WEST LAFAYETTE, Ind. — The sands on Mars may actually be greener than scientists have thought. Brand new observations from the Mars rover Perseverance have found that the “Red Planet” is also home to the same kinds of rocks that turn beaches on Earth a dark shade of green!
For as long as humans have been staring up into space at Mars, the fourth planet in our solar system, its color has never been in question — it’s a big red rock in space. Now that Perseverance has landed in the Jezero Crater, however, scientists are uncovering new layers to Mars’ geological history.
Researchers from Purdue’s College of Science say they expected to find sedimentary rocks in the crater, washed in by rivers and accumulated on the ancient lake bottom. What the probe actually found was volcanic rock, composed of large grains of olivine. This muddier and less-gemlike version of peridot tints many of Hawaii’s beaches dark green.
Planetary scientist Roger Wiens led the design and construction of Perseverance’s SuperCam, which analyzes rock samples and determines their origin. Study co-author Briony Horgan helped to select Jezero Crater as the rover’s landing site.
“We started to realize that these layered igneous rocks we were seeing look different from the igneous rocks we have these days on Earth,” Wiens says in a university release. “They’re very like igneous rocks on Earth early in its existence.”
Mars may have looked like Earth billions of years ago
The rocks and lava the rover discovered are roughly four billion years-old. Similar rocks on Earth are incredibly weathered and beaten due to our planet’s active tectonic plates and billions of years of exposure to wind and water. On Mars, however, the rocks are in mint condition, making them much easier to examine.

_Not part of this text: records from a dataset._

GO term: IMP biosynthetic process
Species: Bos taurus
Database: Gene Ontology annotations
Description: The chemical reactions and pathways resulting in the formation of IMP, inosine monophosphate.
Identifier: GO:0006188
Synonyms: IMP anabolism; IMP biosynthesis; IMP formation; IMP synthesis
Parent terms: is a purine ribonucleotide biosynthetic process; is a purine ribonucleoside monophosphate biosynthetic process; is a IMP metabolic process
Child terms with annotated genes: 'de novo' IMP biosynthetic process (6); IMP salvage (5)
Aspect: biological process
Evidence codes: IEA electronic annotation

Genes annotated directly (1):
- AMPD2 (adenosine monophosphate deaminase 2): involved in, IEA

Further genes annotated to more specific terms (10):
ADSL, AMPD1, AMPD3, ATIC, E1BA06, GART, HPRT1, PAICS, PFAS, PPAT
Organism: Xenopus tropicalis
Source: Gene Ontology annotations
Aspect: biological process
Evidence codes: ISS sequence or structural similarity

Genes annotated directly (1):
- slc7a6 (solute carrier family 7 (amino acid transporter light chain, y+L system), member 6): acts upstream of or within, ISS

GO term: glycine betaine transport
The directed movement of glycine betaine, N-trimethylglycine, into, out of or within a cell, or between cells, by means of some agent such as a transporter or pore.
Identifier: GO:0031460
Synonyms: N-trimethylglycine transport
Parent terms: is a amino-acid betaine transport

Study authors say understanding the evolution and history of the rocks on Mars may reveal new insights into the planet’s ancient history. It may uncover whether the “Red Planet” once supported life like Earth and if the planet’s surface was similar to ours billions of years ago.

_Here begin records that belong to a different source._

Organism: Homo sapiens
Source: Harmonizome dataset GeneRIF Biological Term Annotations
Set type: biological term
Association: gene-biological term associations from literature-supported statements describing functions of genes
Measurement: association by literature curation

Genes (40):
- BCAR1 (BCAR1 scaffold protein, Cas family member)
- BCAR3 (BCAR3 adaptor protein, NSP family member)
- BCAR4 (breast cancer anti-estrogen resistance 4)
- BECN1 (beclin 1)
- BRCA1 (BRCA1 DNA repair associated)
- CCND1 (cyclin D1)
- CCNE1 (cyclin E1)
- CLU (clusterin)
- E2F1 (E2F transcription factor 1)
- EGFR (epidermal growth factor receptor)
- ESR1 (estrogen receptor 1)
- ESR2 (estrogen receptor 2)
- HOXC10 (homeobox C10)
- HSPA5 (heat shock protein family A (Hsp70) member 5)
- IGF1R (insulin like growth factor 1 receptor)
- IGFBP2 (insulin like growth factor binding protein 2)
- IRF1 (interferon regulatory factor 1)
- KISS1 (KiSS-1 metastasis suppressor)
- KISS1R (KISS1 receptor)
- MED1 (mediator complex subunit 1)
- MIR221 (microRNA 221)
- MIR222 (microRNA 222)
- MYC (MYC proto-oncogene, bHLH transcription factor)
- NCOA3 (nuclear receptor coactivator 3)
- NEDD8 (NEDD8 ubiquitin like modifier)
- NEWENTRY
- NFKB1 (nuclear factor kappa B subunit 1)
- PHLDA1 (pleckstrin homology like domain family A member 1)
- PRKCD (protein kinase C delta)
- RB1 (RB transcriptional corepressor 1)
- RELA (RELA proto-oncogene, NF-kB subunit)
- RET (ret proto-oncogene)
- RRAS (RAS related)
- SH2D3A (SH2 domain containing 3A)
- SH2D3C (SH2 domain containing 3C)
- TAB2 (TGF-beta activated kinase 1 (MAP3K7) binding protein 2)
- TFF3 (trefoil factor 3)
- TGFB1 (transforming growth factor beta 1)
- WT1 (WT1 transcription factor)
- XBP1 (X-box binding protein 1)

Gene list: antiestrogen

“One of the reasons we don’t have a great understanding of where and when life first evolved on Earth is because those rocks are mostly gone, so it’s really hard to reconstruct what ancient environments on Earth were like,” Horgan says. “The rocks Perseverance is roving over in Jezero have more or less just been sitting at the surface for billions of years, waiting for us to come look at them. That’s one of the reasons that Mars is an important laboratory for understanding the early solar system.”
Scientists believe they can use the history of Mars to reconstruct what Earth looked like at the same time in history, when life was just beginning to emerge. Those findings may ultimately help astronomers identify other planets and moons in the galaxy where extraterrestrial life exists.
Could there still be life on Mars?
One of the reasons scientists chose Jezero Crater is to search for signs of life on Mars. Discovering the potential for livable environments in a place as uninhabitable as the lava flows of Jezero Crater is raising the hope that scientists will find organic life in the fourth planet’s sedimentary rocks.
“We’re excited to see even better results about organics and ancient habitable environments,” Horgan says. “I think it’s really setting the stage that Mars is this watery, habitable place, and all the samples we’re getting back are going to help us understand the history of ancient microbial life on Mars.”
“From orbit, we looked at these rocks and said, ‘Oh, they have beautiful layers!’ So we thought they were sedimentary rocks,” Horgan concludes. “And it wasn’t until we were very close up and looked at them, at the millimeter scale, that we understood that these are not sedimentary rocks. They’re actually ancient lava. It was a huge moment when we figured that out on the ground, and it really illustrated why we need this kind of exploration. The tools we have on the rover are vital because it was impossible to understand the origin of these rocks until we got up close and used all our amazing microscopic instruments to look at them.”
The findings are published in the journals Science and Science Advances.